**Instructions to follow**
Exactly the lines below from the one with "Water + 1-(5-Phosphoribosyl)-ATP" up to and including the one with "(PRMICI), EC 5.3.1.16" make up the answer, with nothing else added.

**Items from a data source**
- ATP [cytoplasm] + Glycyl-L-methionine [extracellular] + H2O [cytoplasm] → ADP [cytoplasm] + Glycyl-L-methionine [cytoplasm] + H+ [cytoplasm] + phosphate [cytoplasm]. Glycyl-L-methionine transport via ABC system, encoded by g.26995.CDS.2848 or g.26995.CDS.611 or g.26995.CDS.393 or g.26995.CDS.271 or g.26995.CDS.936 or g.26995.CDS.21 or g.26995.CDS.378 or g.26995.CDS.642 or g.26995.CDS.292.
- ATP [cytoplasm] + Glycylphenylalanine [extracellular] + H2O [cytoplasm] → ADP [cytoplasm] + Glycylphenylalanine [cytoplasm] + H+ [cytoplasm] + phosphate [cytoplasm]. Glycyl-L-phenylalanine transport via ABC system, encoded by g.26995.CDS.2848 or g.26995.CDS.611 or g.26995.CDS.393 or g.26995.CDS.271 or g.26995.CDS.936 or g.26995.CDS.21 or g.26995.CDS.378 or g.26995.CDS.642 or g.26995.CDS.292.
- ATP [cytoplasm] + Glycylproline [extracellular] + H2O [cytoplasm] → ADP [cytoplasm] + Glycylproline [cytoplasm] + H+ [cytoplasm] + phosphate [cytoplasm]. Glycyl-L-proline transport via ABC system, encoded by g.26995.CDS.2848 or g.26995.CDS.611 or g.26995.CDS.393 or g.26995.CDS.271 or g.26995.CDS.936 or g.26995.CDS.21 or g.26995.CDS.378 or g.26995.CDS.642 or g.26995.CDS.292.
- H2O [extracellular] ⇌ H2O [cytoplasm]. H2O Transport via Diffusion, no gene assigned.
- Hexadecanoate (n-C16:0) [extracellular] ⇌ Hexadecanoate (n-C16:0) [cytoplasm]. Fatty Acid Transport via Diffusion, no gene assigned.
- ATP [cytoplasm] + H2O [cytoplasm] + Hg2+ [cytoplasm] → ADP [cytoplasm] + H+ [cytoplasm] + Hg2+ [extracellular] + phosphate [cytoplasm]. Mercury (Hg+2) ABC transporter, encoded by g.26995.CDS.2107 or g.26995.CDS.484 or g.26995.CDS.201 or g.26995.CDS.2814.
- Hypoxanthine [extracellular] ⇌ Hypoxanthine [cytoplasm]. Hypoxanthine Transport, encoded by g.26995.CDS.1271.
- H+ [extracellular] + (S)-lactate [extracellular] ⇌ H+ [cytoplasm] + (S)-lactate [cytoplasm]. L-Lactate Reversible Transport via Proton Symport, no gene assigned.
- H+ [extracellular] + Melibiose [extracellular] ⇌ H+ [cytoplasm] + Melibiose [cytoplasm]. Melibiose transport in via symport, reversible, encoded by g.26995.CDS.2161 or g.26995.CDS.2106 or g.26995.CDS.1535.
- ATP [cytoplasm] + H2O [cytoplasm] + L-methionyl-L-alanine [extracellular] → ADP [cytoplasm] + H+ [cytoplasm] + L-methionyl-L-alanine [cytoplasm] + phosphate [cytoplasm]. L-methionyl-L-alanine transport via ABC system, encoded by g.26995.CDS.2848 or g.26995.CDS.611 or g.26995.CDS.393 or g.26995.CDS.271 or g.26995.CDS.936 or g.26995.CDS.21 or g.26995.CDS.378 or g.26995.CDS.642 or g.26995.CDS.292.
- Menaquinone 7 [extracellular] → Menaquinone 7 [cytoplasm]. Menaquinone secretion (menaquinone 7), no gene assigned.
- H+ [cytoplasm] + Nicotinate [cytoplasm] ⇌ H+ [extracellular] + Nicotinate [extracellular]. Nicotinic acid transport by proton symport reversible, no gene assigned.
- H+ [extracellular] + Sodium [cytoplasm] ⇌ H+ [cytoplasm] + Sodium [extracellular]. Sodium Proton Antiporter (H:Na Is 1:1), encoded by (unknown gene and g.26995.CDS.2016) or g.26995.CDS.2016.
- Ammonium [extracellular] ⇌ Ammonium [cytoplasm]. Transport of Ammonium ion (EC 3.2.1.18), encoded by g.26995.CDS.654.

...

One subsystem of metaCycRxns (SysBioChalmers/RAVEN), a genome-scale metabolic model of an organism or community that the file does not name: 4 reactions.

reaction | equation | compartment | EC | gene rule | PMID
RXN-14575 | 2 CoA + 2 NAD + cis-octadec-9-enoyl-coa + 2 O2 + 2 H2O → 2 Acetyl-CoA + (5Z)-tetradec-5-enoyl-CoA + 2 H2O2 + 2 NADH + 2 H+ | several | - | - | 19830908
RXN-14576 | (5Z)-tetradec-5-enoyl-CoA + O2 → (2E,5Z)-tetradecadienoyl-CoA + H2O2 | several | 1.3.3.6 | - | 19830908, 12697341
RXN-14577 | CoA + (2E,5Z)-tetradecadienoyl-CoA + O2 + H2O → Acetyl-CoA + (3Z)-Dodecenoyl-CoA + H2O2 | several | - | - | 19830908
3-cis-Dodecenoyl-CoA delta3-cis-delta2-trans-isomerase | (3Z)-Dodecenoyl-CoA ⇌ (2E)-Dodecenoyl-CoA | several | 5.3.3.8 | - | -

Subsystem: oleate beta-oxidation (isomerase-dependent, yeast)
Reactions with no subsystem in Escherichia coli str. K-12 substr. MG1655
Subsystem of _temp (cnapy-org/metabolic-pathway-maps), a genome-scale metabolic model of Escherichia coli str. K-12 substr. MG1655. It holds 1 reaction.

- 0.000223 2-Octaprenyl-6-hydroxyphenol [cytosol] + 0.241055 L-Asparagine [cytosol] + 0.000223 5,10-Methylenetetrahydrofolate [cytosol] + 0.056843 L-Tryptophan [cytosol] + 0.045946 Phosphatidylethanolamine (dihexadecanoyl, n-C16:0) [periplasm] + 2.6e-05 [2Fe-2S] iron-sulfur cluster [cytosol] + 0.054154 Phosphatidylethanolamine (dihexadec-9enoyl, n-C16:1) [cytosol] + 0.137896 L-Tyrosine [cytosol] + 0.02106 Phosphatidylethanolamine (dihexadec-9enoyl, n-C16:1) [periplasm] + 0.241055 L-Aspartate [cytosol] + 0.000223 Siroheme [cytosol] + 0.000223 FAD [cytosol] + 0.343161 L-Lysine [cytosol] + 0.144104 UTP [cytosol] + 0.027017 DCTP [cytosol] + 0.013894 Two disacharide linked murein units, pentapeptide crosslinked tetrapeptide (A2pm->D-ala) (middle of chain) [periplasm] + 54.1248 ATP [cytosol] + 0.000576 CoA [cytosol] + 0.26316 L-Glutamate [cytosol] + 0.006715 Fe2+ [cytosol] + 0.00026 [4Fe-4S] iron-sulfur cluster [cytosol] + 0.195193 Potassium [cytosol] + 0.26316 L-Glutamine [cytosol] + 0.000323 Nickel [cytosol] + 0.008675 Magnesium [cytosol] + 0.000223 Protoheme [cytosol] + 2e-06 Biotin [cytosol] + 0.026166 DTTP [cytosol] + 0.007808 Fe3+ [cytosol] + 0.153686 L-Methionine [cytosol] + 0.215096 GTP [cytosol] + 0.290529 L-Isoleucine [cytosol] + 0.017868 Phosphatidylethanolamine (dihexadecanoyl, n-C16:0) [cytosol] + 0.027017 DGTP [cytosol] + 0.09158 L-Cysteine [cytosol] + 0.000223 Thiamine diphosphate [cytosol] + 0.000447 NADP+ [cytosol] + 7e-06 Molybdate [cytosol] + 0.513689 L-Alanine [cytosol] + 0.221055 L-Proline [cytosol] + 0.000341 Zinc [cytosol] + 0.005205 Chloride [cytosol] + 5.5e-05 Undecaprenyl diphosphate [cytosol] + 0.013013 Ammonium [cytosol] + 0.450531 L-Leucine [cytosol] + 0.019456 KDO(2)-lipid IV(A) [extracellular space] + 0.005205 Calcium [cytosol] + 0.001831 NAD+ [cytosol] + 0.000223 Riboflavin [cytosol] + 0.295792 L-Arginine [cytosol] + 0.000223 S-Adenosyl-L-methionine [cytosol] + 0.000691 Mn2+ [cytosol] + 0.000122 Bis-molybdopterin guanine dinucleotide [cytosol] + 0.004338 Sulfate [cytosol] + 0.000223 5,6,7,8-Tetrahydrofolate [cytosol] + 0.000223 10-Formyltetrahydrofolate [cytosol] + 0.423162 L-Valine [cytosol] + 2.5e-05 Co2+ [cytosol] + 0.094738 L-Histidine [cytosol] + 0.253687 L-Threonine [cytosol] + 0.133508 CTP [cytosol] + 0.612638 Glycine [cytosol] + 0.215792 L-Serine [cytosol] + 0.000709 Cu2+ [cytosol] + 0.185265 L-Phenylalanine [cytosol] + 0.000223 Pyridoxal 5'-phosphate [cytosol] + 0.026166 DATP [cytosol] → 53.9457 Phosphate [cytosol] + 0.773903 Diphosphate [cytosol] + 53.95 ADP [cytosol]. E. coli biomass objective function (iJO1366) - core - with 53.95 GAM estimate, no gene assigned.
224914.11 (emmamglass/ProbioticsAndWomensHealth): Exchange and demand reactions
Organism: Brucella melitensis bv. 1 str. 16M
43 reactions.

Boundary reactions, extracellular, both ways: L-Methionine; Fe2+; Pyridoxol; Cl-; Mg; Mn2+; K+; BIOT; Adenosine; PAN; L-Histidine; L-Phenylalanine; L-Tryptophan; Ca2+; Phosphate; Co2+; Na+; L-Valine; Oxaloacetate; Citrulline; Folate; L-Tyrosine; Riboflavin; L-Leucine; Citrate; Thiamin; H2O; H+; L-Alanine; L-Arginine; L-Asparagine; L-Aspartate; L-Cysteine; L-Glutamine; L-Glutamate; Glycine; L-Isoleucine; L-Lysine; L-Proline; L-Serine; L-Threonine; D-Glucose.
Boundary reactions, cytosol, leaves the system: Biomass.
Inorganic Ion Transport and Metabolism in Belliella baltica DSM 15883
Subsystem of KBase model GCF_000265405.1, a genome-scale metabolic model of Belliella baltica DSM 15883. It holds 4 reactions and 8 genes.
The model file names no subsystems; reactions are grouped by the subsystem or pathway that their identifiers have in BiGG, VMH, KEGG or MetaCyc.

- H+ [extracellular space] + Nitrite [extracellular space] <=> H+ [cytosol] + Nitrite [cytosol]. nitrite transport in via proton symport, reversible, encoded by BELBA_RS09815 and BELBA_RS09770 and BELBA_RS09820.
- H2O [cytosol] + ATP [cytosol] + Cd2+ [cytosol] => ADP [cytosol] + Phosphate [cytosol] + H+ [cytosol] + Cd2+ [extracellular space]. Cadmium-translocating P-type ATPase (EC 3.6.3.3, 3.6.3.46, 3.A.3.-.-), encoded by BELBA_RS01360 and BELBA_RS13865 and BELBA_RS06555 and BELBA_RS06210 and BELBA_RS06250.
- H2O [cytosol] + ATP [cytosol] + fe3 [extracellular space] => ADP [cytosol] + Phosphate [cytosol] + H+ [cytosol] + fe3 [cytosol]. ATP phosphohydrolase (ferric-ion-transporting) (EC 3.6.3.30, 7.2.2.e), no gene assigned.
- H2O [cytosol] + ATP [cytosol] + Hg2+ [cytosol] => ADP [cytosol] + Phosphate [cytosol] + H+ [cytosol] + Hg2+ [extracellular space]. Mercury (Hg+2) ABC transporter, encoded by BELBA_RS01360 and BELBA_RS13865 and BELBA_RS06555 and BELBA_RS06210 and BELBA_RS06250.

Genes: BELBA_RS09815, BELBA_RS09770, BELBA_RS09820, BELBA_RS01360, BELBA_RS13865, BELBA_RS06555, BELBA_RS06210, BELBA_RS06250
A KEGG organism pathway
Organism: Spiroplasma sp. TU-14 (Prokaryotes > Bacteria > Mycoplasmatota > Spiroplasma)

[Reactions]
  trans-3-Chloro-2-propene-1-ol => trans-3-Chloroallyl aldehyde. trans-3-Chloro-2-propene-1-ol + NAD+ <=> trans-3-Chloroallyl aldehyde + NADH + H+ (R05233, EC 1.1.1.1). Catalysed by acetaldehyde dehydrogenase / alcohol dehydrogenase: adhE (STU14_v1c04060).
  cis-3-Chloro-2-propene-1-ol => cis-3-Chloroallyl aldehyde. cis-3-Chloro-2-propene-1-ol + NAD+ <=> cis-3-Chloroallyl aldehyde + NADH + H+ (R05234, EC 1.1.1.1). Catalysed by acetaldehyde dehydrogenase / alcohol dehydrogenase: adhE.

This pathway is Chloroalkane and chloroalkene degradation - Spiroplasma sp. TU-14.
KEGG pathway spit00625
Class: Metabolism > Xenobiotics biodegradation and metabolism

...

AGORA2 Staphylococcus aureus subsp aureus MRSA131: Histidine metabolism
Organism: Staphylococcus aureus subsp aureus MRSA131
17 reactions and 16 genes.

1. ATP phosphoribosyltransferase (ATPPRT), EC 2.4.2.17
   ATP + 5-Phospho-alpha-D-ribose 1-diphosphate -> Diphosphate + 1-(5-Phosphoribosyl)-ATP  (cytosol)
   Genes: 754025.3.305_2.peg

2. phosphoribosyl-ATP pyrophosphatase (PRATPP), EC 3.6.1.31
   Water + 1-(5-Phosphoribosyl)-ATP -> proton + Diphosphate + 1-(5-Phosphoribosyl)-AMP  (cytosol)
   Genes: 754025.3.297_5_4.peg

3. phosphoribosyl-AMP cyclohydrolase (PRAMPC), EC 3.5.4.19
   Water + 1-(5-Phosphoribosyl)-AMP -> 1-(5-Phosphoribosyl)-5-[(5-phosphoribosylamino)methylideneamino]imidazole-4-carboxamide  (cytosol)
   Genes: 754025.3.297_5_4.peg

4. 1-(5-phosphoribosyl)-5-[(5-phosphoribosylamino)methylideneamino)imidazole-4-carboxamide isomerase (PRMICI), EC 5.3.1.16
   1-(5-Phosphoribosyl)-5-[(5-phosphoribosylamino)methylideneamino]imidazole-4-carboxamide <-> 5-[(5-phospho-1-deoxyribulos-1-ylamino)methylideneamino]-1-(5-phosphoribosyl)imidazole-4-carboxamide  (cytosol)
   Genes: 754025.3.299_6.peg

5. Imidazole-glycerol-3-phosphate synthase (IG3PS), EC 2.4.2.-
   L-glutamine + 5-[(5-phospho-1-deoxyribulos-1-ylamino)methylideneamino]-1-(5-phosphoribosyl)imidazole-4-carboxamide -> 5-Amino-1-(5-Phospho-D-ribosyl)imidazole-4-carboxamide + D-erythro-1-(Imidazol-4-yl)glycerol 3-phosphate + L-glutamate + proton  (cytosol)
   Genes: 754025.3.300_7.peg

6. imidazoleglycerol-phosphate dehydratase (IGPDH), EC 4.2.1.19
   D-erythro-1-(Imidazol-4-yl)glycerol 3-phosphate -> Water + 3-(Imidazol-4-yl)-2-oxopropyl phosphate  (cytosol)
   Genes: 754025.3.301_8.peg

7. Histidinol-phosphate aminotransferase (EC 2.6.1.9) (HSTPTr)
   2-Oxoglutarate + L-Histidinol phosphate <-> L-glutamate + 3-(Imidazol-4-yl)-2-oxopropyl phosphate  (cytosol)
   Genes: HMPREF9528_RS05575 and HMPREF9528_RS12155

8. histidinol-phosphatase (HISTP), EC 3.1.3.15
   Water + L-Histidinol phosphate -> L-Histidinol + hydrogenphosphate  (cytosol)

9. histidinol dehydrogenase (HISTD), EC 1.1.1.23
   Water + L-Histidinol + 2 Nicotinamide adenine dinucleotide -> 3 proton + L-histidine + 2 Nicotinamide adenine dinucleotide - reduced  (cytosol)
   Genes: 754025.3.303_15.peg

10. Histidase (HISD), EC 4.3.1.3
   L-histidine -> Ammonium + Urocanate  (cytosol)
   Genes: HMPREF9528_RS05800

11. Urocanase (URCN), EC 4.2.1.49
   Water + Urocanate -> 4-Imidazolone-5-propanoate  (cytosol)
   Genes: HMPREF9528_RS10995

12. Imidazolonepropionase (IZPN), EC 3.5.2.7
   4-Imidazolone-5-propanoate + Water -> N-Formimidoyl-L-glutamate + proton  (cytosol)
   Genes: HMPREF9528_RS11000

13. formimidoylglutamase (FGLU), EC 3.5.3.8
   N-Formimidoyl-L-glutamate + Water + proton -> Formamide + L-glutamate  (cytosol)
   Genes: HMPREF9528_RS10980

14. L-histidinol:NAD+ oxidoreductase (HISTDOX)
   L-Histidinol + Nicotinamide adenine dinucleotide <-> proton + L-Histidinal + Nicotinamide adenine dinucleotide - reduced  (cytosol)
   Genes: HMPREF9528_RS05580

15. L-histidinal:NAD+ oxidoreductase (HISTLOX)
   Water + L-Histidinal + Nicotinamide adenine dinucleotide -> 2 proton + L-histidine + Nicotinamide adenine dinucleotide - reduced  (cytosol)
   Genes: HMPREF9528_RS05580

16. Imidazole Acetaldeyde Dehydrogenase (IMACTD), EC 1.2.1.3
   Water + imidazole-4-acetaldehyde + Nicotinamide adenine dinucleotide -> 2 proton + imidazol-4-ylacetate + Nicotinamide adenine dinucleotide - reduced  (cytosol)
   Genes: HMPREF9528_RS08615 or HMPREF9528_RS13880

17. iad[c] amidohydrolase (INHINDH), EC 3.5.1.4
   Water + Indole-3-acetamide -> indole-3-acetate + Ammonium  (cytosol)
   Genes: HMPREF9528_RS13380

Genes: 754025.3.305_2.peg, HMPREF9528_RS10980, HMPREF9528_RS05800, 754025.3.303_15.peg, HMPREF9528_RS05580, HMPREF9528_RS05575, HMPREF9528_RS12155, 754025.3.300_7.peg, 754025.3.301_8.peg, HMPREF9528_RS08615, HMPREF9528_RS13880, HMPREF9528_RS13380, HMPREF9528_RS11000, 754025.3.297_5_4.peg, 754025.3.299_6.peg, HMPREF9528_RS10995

**Response below**
   Water + 1-(5-Phosphoribosyl)-ATP -> proton + Diphosphate + 1-(5-Phosphoribosyl)-AMP  (cytosol)
   Genes: 754025.3.297_5_4.peg

3. phosphoribosyl-AMP cyclohydrolase (PRAMPC), EC 3.5.4.19
   Water + 1-(5-Phosphoribosyl)-AMP -> 1-(5-Phosphoribosyl)-5-[(5-phosphoribosylamino)methylideneamino]imidazole-4-carboxamide  (cytosol)
   Genes: 754025.3.297_5_4.peg

4. 1-(5-phosphoribosyl)-5-[(5-phosphoribosylamino)methylideneamino)imidazole-4-carboxamide isomerase (PRMICI), EC 5.3.1.16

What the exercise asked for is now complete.